Recommendations for Executive Action

  1. Status: Closed - Implemented

    Comments: As part of its 2020 Management Reform Plan, HUD created a Real Estate Assessment Center to obtain information on the physical condition of its multifamily housing portfolio, including properties that receive Section 8 project-based assistance from HUD. The Center's inspections are aimed at ensuring that the housing provided is decent, safe, sanitary, and in good repair. As of April 12, 2000, initial inspections had been performed at about 26,500 properties or about 92 percent of the properties in HUD's multifamily portfolio. After a inspection is completed, the property's inspection score and observed deficiencies are summarized in a report that is sent to the property owner and the appropriate HUD program office so that corrective actions can be taken. The specific corrective actions required depend, in part, on the property's physical inspection score. Properties that receive physical inspection scores of 30 or below (out of 100) are referred to HUD's Departmental Enforcement Center for evaluation and enforcement action, as appropriate.

    Recommendation: The Secretary of Housing and Urban Development should begin immediately to develop a comprehensive strategy to address the very poor physical conditions under which some families supported by Section 8 project-based assistance are living. As part of this strategy, HUD should, through the use of its field staff: (1) promptly identify all Section 8 assisted properties with severe physical problems and offer affected tenants temporary assistance to relocate to safe and decent housing; (2) systematically notify owners of the problems identified; and (3) take appropriate enforcement actions in cases in which owners do not bring their properties into compliance with the housing quality standards.

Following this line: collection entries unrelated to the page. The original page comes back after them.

AGORA 1.03 Neisseria flavescens SK114: Tyrosine metabolism
Organism: Neisseria flavescens SK114
7 reactions and 7 genes.

1. 3, 4-Dihydroxyphenylethyleneglycol:NAD+ Oxidoreductase, EC 1.1.1.1
   3,4-Dihydroxymandelaldehyde + H+ + NADH ⇌ 3,4-Dihydroxyphenylethyleneglycol + NAD+  (cytosol)
   Genes: g.2606.peg.529 or g.2606.peg.402 or g.2606.peg.243

2. 3-Hydroxy-L-Tyrosine Carboxy-Lyase, EC 4.1.1.28
   L-dopa + H+ → CO2 + dopaminium(1+)  (cytosol)
   Genes: g.2606.peg.1454

3. Arogenate dehydrogenase (NAD+)
   L-Arogenate + NAD+ ⇌ CO2 + NADH + L-tyrosine  (cytosol)
   Genes: 596320.3.peg.1544

4. L-Tyrosine Carboxy-Lyase, EC 4.1.1.25, 4.1.1.28
   H+ + L-tyrosine → CO2 + tyraminium  (cytosol)
   Genes: g.2606.peg.1454

5. Tyrosine Transaminase, EC 2.6.1.1, 2.6.1.5, 2.6.1.57
   2-Oxoglutarate + L-tyrosine ⇌ 3-(4-hydroxyphenyl)pyruvate + L-glutamate(1-)  (cytosol)
   Genes: 596320.3.peg.713

6. prephenate dehydrogenase, EC 1.3.1.12
   NAD+ + Prephenate → 3-(4-hydroxyphenyl)pyruvate + CO2 + NADH  (cytosol)
   Genes: 596320.3.peg.1544

7. PrephenateNADP+ oxidoreductase(decarboxylating), EC 1.3.1.13
   NADP+ + Prephenate → 3-(4-hydroxyphenyl)pyruvate + CO2 + NADPH  (cytosol)
   Genes: g.2606.peg.190
MAG4 (Sahak212/metabolic_models): pyrimidine deoxyribonucleotides biosynthesis from CTP
Organism: an organism or community that the file does not name
35 reactions and 32 genes.

1. ATP phosphohydrolase (protein-secreting) (rxn00062_c0), EC 7.6.2.2, 3.6.3.44
   H2O + ATP → Phosphate + H+ + ADP  (cytosol)
   Genes: (contig_1_6717_5098 or contig_1_25666_24968 or contig_3_325344_324616 or contig_3_28148_26553 or contig_4_154941_153223 or contig_4_1289864_1288257 or contig_4_693455_695311 or contig_4_1287235_1285427 or contig_4_1197079_1198593 or contig_4_37010_36363 or contig_4_1206522_1205275 or contig_4_962536_961043 or contig_4_983242_982499 or contig_4_977005_977763 or contig_4_683410_682724 or contig_4_1134693_1134064 or contig_4_958527_957358 or contig_6_18977_18273 or contig_6_19749_18991) and (contig_2_135966_138764 or contig_4_1374146_1371345) and (contig_4_1454006_1452510 or contig_4_720770_719421) and contig_4_1451344_1449989 and contig_4_1452428_1451571 and contig_4_270109_270843 and contig_4_153115_151304 and contig_4_1105930_1104656

2. ATP:2'-deoxy-5-hydroxymethylcytidine-5'-diphosphate phosphotransferase (rxn00107_c0), EC 2.7.4.6
   ATP + 2'-Deoxy-5-hydroxymethylcytidine-5'-diphosphate ⇌ ADP + 2'-Deoxy-5-hydroxymethylcytidine-5'-triphosphate  (cytosol)
   Genes: contig_2_976950_977396

3. ATP:UDP phosphotransferase (rxn00117_c0), EC 2.7.4.6
   ATP + UDP ⇌ ADP + UTP  (cytosol)
   Genes: contig_2_976950_977396

4. UTP phosphohydrolase (rxn00120_c0), EC 3.6.1.15
   H2O + UTP → Phosphate + H+ + UDP  (cytosol)

5. ATP:GDP phosphotransferase (rxn00237_c0), EC 2.7.4.6
   ATP + GDP ⇌ ADP + GTP  (cytosol)
   Genes: contig_2_976950_977396

6. GTP phosphohydrolase (vesicle-releasing) (rxn00241_c0), EC 3.6.1.15
   H2O + GTP → Phosphate + H+ + GDP  (cytosol)

7. Thiamin diphosphate phosphohydrolase (rxn00436_c0), EC 3.6.1.15
   H2O + TPP → Phosphate + 2 H+ + Thiamine phosphate  (cytosol)

8. dCMP aminohydrolase (rxn01217_c0), EC 3.5.4.12
   H2O + H+ + dCMP → NH3 + dUMP  (cytosol)
   Genes: contig_4_1459392_1458958

9. ATP:dUMP phosphotransferase (rxn01517_c0), EC 2.7.4.12, 2.7.4.13, 2.7.4.9
   H+ + ATP + dUMP ⇌ ADP + dUDP  (cytosol)
   Genes: contig_2_893123_893770

10. ATP:dUDP phosphotransferase (rxn01678_c0), EC 2.7.4.6
   ATP + dUDP ⇌ ADP + dUTP  (cytosol)
   Genes: contig_2_976950_977396

11. dUTP nucleotidohydrolase (rxn01677_c0), EC 3.6.1.15
   H2O + dUTP → Phosphate + H+ + dUDP  (cytosol)

12. ATP:dTMP phosphotransferase (rxn01513_c0), EC 2.7.4.12, 2.7.4.13, 2.7.4.9
   H+ + ATP + dTMP ⇌ ADP + dTDP  (cytosol)
   Genes: contig_2_893123_893770

13. ATP:dTDP phosphotransferase (rxn01512_c0), EC 2.7.4.6
   ATP + dTDP ⇌ ADP + TTP  (cytosol)
   Genes: contig_2_976950_977396

14. NUCLEOSIDE-TRIPHOSPHATASE-RXN (rxn38189_c0), EC 3.6.1.15
   H2O + TTP → Phosphate + H+ + dTDP  (cytosol)

15. nucleoside-triphosphatase (XTP) (rxn09012_c0), EC 3.6.1.15
   H2O + XTP → Phosphate + H+ + XDP  (cytosol)

16. dCMP deaminase (CMP) (rxn10054_c0), EC 3.5.4.12
   H2O + H+ + CMP → NH3 + UMP  (cytosol)
   Genes: contig_4_1459392_1458958

17. ATP:nucleoside-diphosphate phosphotransferase (rxn00238_c0), EC 2.7.4.6
   ATP + NDP ⇌ ADP + NTP  (cytosol)
   Genes: contig_2_976950_977396

18. NTP phosphohydrolase (rxn01666_c0), EC 3.6.1.15
   H2O + NTP → Phosphate + H+ + NDP  (cytosol)

19. CTP phosphohydrolase (rxn00408_c0), EC 3.6.1.15
   H2O + CTP → Phosphate + H+ + CDP  (cytosol)

20. ATP:CDP phosphotransferase (rxn00409_c0), EC 2.7.4.6
   ATP + CDP ⇌ ADP + CTP  (cytosol)
   Genes: contig_2_976950_977396

21. 2'-Deoxycytidine diphosphate:oxidized-thioredoxin 2'-oxidoreductase (rxn06076_c0), EC 1.17.4.1
   CDP + trdrd → H2O + dCDP + trdox  (cytosol)
   Genes: contig_4_341213_338457

22. ATP:dCDP phosphotransferase (rxn01673_c0), EC 2.7.4.6
   ATP + dCDP ⇌ ADP + dCTP  (cytosol)
   Genes: contig_2_976950_977396

23. nucleoside triphosphate phosphohydrolase (rxn10584_c0), EC 3.6.1.15
   H2O + dCTP → Phosphate + H+ + dCDP  (cytosol)

24. 2'-Deoxyribonucleoside diphosphate:oxidized-thioredoxin 2'-oxidoreductase (rxn06641_c0), EC 1.17.4.1
   H2O + trdox + 2'-Deoxyribonucleoside diphosphate ⇌ trdrd + Ribonucleoside diphosphate  (cytosol)
   Genes: contig_4_341213_338457

25. 2'-Deoxyadenosine 5'-diphosphate:oxidized-thioredoxin 2'-oxidoreductase (rxn05231_c0), EC 1.17.4.1
   ADP + trdrd → H2O + dADP + trdox  (cytosol)
   Genes: contig_4_341213_338457

26. ATP:dADP phosphotransferase (rxn00839_c0), EC 2.7.4.6
   ATP + dADP ⇌ ADP + dATP  (cytosol)
   Genes: contig_2_976950_977396

27. nucleoside triphosphate phosphohydrolase (rxn10583_c0), EC 3.6.1.15
   H2O + dATP → Phosphate + H+ + dADP  (cytosol)

28. 2'-Deoxyguanosine 5'-diphosphate:oxidized-thioredoxin 2'-oxidoreductase (rxn05233_c0), EC 1.17.4.1
   GDP + trdrd → H2O + dGDP + trdox  (cytosol)
   Genes: contig_4_341213_338457

29. ATP:dGDP phosphotransferase (rxn01353_c0), EC 2.7.4.6
   ATP + dGDP ⇌ ADP + dGTP  (cytosol)
   Genes: contig_2_976950_977396

30. nucleoside triphosphate phosphohydrolase (rxn09516_c0), EC 3.6.1.15
   H2O + dGTP → Phosphate + H+ + dGDP  (cytosol)

31. 2'-Deoxyuridine 5'-diphosphate:oxidized-thioredoxin 2'-oxidoreductase (rxn06075_c0), EC 1.17.4.1
   UDP + trdrd → H2O + dUDP + trdox  (cytosol)
   Genes: contig_4_341213_338457

32. ITP phosphohydrolase (rxn00513_c0), EC 3.6.1.15
   H2O + ITP → Phosphate + H+ + IDP  (cytosol)

33. ATP:IDP phosphotransferase (rxn00515_c0), EC 2.7.4.6
   ATP + IDP ⇌ ADP + ITP  (cytosol)
   Genes: contig_2_976950_977396

34. ATP:dIDP phosphotransferase (rxn02517_c0), EC 2.7.4.6
   ATP + dIDP ⇌ ADP + dITP  (cytosol)
   Genes: contig_2_976950_977396

35. nucleoside-triphosphatase (dITP) (rxn09011_c0), EC 3.6.1.15
   H2O + dITP → Phosphate + H+ + dIDP  (cytosol)
Cardiolipin Biosynthesis CL(12:0/13:0/i-16:0/24:0) (SMP0616631)

Organism: Rattus norvegicus
Category: Metabolite Pathway / Metabolic
Propagated by homology from SMP0189831

Summary
Cardiolipin (CL) is an important component of the inner mitochondrial membrane where it constitutes about 20% of the total lipid composition. It is essential for the optimal function of numerous enzymes that are involved in mitochondrial energy metabolism (Wikipedia). Cardiolipin biosynthesis occurs mainly in the mitochondria, but there also exists an alternative synthesis route for CDP-diacylglycerol that takes place in the endoplasmic reticulum. This second route may supplement this pathway. All membrane-localized enzymes are coloured dark green in the image. First, dihydroxyacetone phosphate (or glycerone phosphate) from glycolysis is used by the cytosolic enzyme glycerol-3-phosphate dehydrogenase [NAD(+)] to synthesize sn-glycerol 3-phosphate. Second, the mitochondrial outer membrane enzyme glycerol-3-phosphate acyltransferase esterifies an acyl-group to the sn-1 position of sn-glycerol 3-phosphate to form 1-acyl-sn-glycerol 3-phosphate (lysophosphatidic acid or LPA). Third, the enzyme 1-acyl-sn-glycerol-3-phosphate acyltransferase converts LPA into phosphatidic acid (PA or 1,2-diacyl-sn-glycerol 3-phosphate) by esterifying an acyl-group to the sn-2 position of the glycerol backbone. PA is then transferred to the inner mitochondrial membrane to continue cardiolipin synthesis. Fourth, magnesium-dependent phosphatidate cytidylyltransferase catalyzes the conversion of PA into CDP-diacylglycerol. Fifth, CDP-diacylglycerol--glycerol-3-phosphate 3-phosphatidyltransferase synthesizes phosphatidylglycerophosphate (PGP). Sixth, phosphatidylglycerophosphatase and protein-tyrosine phosphatase dephosphorylates PGP to form phosphatidylglycerol (PG). Last, cardiolipin synthase catalyzes the synthesis of cardiolipin by transferring a phosphatidyl group from a second CDP-diacylglycerol to PG. It requires a divalent metal cation cofactor.

References
PMID 15057822, PMID 22673903, PMID 15489334, PMID 15632090
561. D-ribose transport out via ABC system (rxn05644), EC 3.A.1.2.-
   H2O [cytosol] + ATP [cytosol] + D-Ribose [cytosol] → ADP [cytosol] + Phosphate [cytosol] + H+ [cytosol] + D-Ribose [extracellular]
   Genes: peg.739
r_KLMA_40148_peptide_translation | 813 ATP + 1626 H2O + 813 GTP + 27 Val-tRNA(Val) + 26 Ile-tRNA(Ile) + 41 Leu-tRNA(Leu) + 5 Trp-tRNA(Trp) + 13 Met-tRNA(Met) + 8 Cys-tRNA(Cys) + 10 His-tRNA(His) + 17 Tyr-tRNA(Tyr) + 33 Ala-tRNA(Ala) + 6 Asn-tRNA(Asn) + 18 Gln-tRNA(Gln) + 31 Gly-tRNA(Gly) + 23 Lys-tRNA(Lys) + 6 Phe-tRNA(Phe) + 16 Pro-tRNA(Pro) + 26 Ser-tRNA(Ser) + 13 Thr-tRNA(Thr) + 18 Asp-tRNA(Asp) + 33 s_0428 + 36 s_0748 -> 1626 H+ + 813 ADP + 1626 phosphate + 813 GDP + 27 tRNA(Val), cytoplasmic + 26 tRNA(Ile), cytoplasmic + 41 tRNA(Leu), cytoplasmic + 5 tRNA(Trp), cytoplasmic + 13 tRNA(Met), cytoplasmic + 8 tRNA(Cys), cytoplasmic + 10 tRNA(His), cytoplasmic + 17 tRNA(Tyr), cytoplasmic + 33 tRNA(Ala), cytoplasmic + 6 tRNA(Asn), cytoplasmic + 18 tRNA(Gln), cytoplasmic + 31 tRNA(Gly), cytoplasmic + 23 tRNA(Lys), cytoplasmic + 6 tRNA(Phe), cytoplasmic + 16 tRNA(Pro), cytoplasmic + 26 tRNA(Ser), cytoplasmic + 13 tRNA(Thr), cytoplasmic + 18 tRNA(Asp), cytoplasmic + KLMA 40148 peptide + 33 s_1583 + 36 s_1591 | cytoplasm | - | - | -
r_KLMA_40152_peptide_translation | 467 ATP + 934 H2O + 467 GTP + 17 Val-tRNA(Val) + 20 Ile-tRNA(Ile) + 22 Leu-tRNA(Leu) + 4 Trp-tRNA(Trp) + 9 Met-tRNA(Met) + 2 Cys-tRNA(Cys) + 4 His-tRNA(His) + 8 Tyr-tRNA(Tyr) + 7 Ala-tRNA(Ala) + 20 Asn-tRNA(Asn) + 8 Gln-tRNA(Gln) + 10 Gly-tRNA(Gly) + 21 Lys-tRNA(Lys) + 12 Phe-tRNA(Phe) + 3 Pro-tRNA(Pro) + 14 Ser-tRNA(Ser) + 10 Thr-tRNA(Thr) + 17 Asp-tRNA(Asp) + 9 s_0428 + 16 s_0748 -> 934 H+ + 467 ADP + 934 phosphate + 467 GDP + 17 tRNA(Val), cytoplasmic + 20 tRNA(Ile), cytoplasmic + 22 tRNA(Leu), cytoplasmic + 4 tRNA(Trp), cytoplasmic + 9 tRNA(Met), cytoplasmic + 2 tRNA(Cys), cytoplasmic + 4 tRNA(His), cytoplasmic + 8 tRNA(Tyr), cytoplasmic + 7 tRNA(Ala), cytoplasmic + 20 tRNA(Asn), cytoplasmic + 8 tRNA(Gln), cytoplasmic + 10 tRNA(Gly), cytoplasmic + 21 tRNA(Lys), cytoplasmic + 12 tRNA(Phe), cytoplasmic + 3 tRNA(Pro), cytoplasmic + 14 tRNA(Ser), cytoplasmic + 10 tRNA(Thr), cytoplasmic + 17 tRNA(Asp), cytoplasmic + KLMA 40152 peptide + 9 s_1583 + 16 s_1591 | cytoplasm | - | - | -
r_KLMA_40153_peptide_translation | 1011 ATP + 2022 H2O + 1011 GTP + 41 Val-tRNA(Val) + 25 Ile-tRNA(Ile) + 44 Leu-tRNA(Leu) + 8 Trp-tRNA(Trp) + 3 Met-tRNA(Met) + 5 Cys-tRNA(Cys) + 11 His-tRNA(His) + 20 Tyr-tRNA(Tyr) + 25 Ala-tRNA(Ala) + 23 Asn-tRNA(Asn) + 18 Gln-tRNA(Gln) + 36 Gly-tRNA(Gly) + 41 Lys-tRNA(Lys) + 25 Phe-tRNA(Phe) + 37 Pro-tRNA(Pro) + 39 Ser-tRNA(Ser) + 23 Thr-tRNA(Thr) + 25 Asp-tRNA(Asp) + 22 s_0428 + 34 s_0748 -> 2022 H+ + 1011 ADP + 2022 phosphate + 1011 GDP + 41 tRNA(Val), cytoplasmic + 25 tRNA(Ile), cytoplasmic + 44 tRNA(Leu), cytoplasmic + 8 tRNA(Trp), cytoplasmic + 3 tRNA(Met), cytoplasmic + 5 tRNA(Cys), cytoplasmic + 11 tRNA(His), cytoplasmic + 20 tRNA(Tyr), cytoplasmic + 25 tRNA(Ala), cytoplasmic + 23 tRNA(Asn), cytoplasmic + 18 tRNA(Gln), cytoplasmic + 36 tRNA(Gly), cytoplasmic + 41 tRNA(Lys), cytoplasmic + 25 tRNA(Phe), cytoplasmic + 37 tRNA(Pro), cytoplasmic + 39 tRNA(Ser), cytoplasmic + 23 tRNA(Thr), cytoplasmic + 25 tRNA(Asp), cytoplasmic + KLMA 40153 peptide + 22 s_1583 + 34 s_1591 | cytoplasm | - | - | -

    Agency Affected: Department of Housing and Urban Development

  2. Status: Closed - Not Implemented

    Comments: HUD has recently unveiled two innovative, performance measurement-driven programs--Section 8 Management Assessment Program (SEMAP) and Public Housing Management Assessment Program (PHMAP). It has done this in the midst of a comprehensive budgetary reassessment and organizational restructuring. Further program efforts to address the very poor physical conditions of project-based properties must reasonably await resolution of the larger issue of the future size and structure of HUD as an executive agency.

    Recommendation: To the extent that budgetary or legislative constraints prevent HUD from addressing these conditions, the Secretary of Housing and Urban Development should provide Congress with an assessment of the resources and legislative changes the Department needs.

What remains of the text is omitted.